Wenn Übergewicht Kinder zu Außenseitern macht

Starker Adipositas-Anstieg bei Jungen – KKH: Gesund ernähren mit Hip-Hopper

Dicke Kinder und Jugendliche sind wegen ihres Körpergewichts häufig Opfer von Hänseleien, Mobbing und Ausgrenzung durch Gleichaltrige. Dabei kämpfen immer mehr junge Menschen mit überflüssigen Kilos, wie Daten der KKH Kaufmännische Krankenkasse zeigen. So stieg der Anteil der 6- bis 18-Jährigen mit krankhaftem Übergewicht von 2008 bis 2023 um rund 28 Prozent, bei Jungen sogar um 40 Prozent. Damit erhielt jeder 19. Heranwachsende im Jahr 2023 die ärztliche Diagnose Adipositas, eine Ernährungs- und Stoffwechselerkrankung mit starkem Übergewicht.
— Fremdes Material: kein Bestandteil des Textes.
C5-Branched dibasic acid metabolism in Cyanobacterium aponinum (strain PCC 10605)
Subsystem of Path2Models BMID000000142832, a genome-scale metabolic model of Cyanobacterium aponinum (strain PCC 10605). It holds 5 reactions and 8 genes.
The model assigns no subsystems; reactions are grouped by the KEGG pathway of their KEGG reaction. Arrows are two-way because the pipeline did not curate directions.

reaction | equation | compartment | EC | gene rule | PMID
R03898 | H2O + citraconate(2-) <=> D-erythro-3-methylmalate(2-) | intracellular | 4.2.1.35 | Cyan10605_2263 or Cyan10605_2935 | -
(2R,3S)-3-methylmalate:NAD+ oxidoreductase | NADH(2-) + CO(2) + 2-oxobutanoate <=> D-erythro-3-methylmalate(2-) + NAD(+) | intracellular | 1.1.1.85, 1.1.1.n5 | Cyan10605_2610 | -
(R)-2-Methylmalate hydro-lyase | H2O + citraconate(2-) <=> D-citramalate(2-) | intracellular | 4.2.1.35 | Cyan10605_2263 or Cyan10605_2935 | -
pyruvate:pyruvate acetaldehydetransferase (decarboxylating) | H(+) + 2 pyruvate <=> CO(2) + 2-acetyllactate | intracellular | 2.2.1.6, 4.1.3.18 | Cyan10605_0112 or Cyan10605_1289 or Cyan10605_2767 | -
Itaconate:CoA ligase (ADP-forming) | CoA + itaconate(2-) + ATP <=> itaconyl-CoA(5-) + ADP + phosphate | intracellular | 6.2.1.5 | Cyan10605_0749 or Cyan10605_1126 | -

Genes: Cyan10605_2263, Cyan10605_2935, Cyan10605_2610, Cyan10605_0112, Cyan10605_1289, Cyan10605_2767, Cyan10605_0749, Cyan10605_1126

Zu viele Kalorien und Bewegungsmangel – zwei von vielen Ursachen

Je höher das Gewicht, desto höher ist das Risiko für fatale gesundheitliche Folgen. Denn Adipositas bei Kindern und Jugendlichen erhöht die Gefahr für lebensverkürzende Erkrankungen wie Bluthochdruck, koronare Herzkrankheit, Schlaganfall, bestimmte Krebsarten, Diabetes Typ 2 oder auch Gelenkverschleiß. „Das sind Krankheiten, bei denen wir eigentlich an Erwachsene denken“, sagt Vijitha Sanjivkumar vom Kompetenzteam Medizin der KKH. Und auch die Psyche kann Schaden nehmen: „Fettleibigkeit kann Kinder mitunter in die Isolation treiben – Nährboden für mangelndes Selbstbewusstsein, Einsamkeit, Traurigkeit und Ängste.“ Dies kann dazu beitragen, dass bei manchen Kindern das Frustessen Überhand gewinnt. Vor allem Dickmacher wie Pommes, Fertigpizza, Schokolade und Chips landen auf dem Speiseplan, was die Gewichtsproblematik weiter verschärft. Erschwerend hinzu kommen das immer größere Lebensmittelangebot sowie die Werbung für ungesunde Kinderprodukte. Ein Teufelskreis. Auch sitzt die junge Generation viel zu viel. So verlockend und spannend die Beschäftigung mit Computer, Fernseher und Smartphone in Schule und Freizeit ist: Digitale Medien sind Bewegungsräuber. 

Mangelnde Bewegung und eine fett- und zuckerreiche Ernährung sind jedoch nicht die einzigen Gründe dafür, dass immer mehr junge Menschen übergewichtig sind. Laut Vijitha Sanjivkumar sollten weitere mögliche Faktoren bei der Ursachensuche mitgedacht werden. Dazu zählen Stress, psychische Belastungen, Schlafstörungen, Erkrankungen des Stoffwechsels und der Schilddrüse, Nebenwirkungen von Medikamenten sowie genetische Faktoren wie mangelnde Appetitkontrolle. Entscheidend ist, dass extremes Übergewicht bei Kindern und Jugendlichen so früh wie möglich diagnostiziert wird, um rasch wirksame Maßnahmen dagegen einzuleiten. Dann lassen sich mögliche Folgeerkrankungen eindämmen oder verhindern. Eltern sollten sich daher nicht scheuen, frühzeitig professionelle Hilfe in Anspruch zu nehmen, gleich ob von Kinder- oder Jugendärztinnen und -ärzten, Ernährungsberatung oder psychologischen Fachkräften. 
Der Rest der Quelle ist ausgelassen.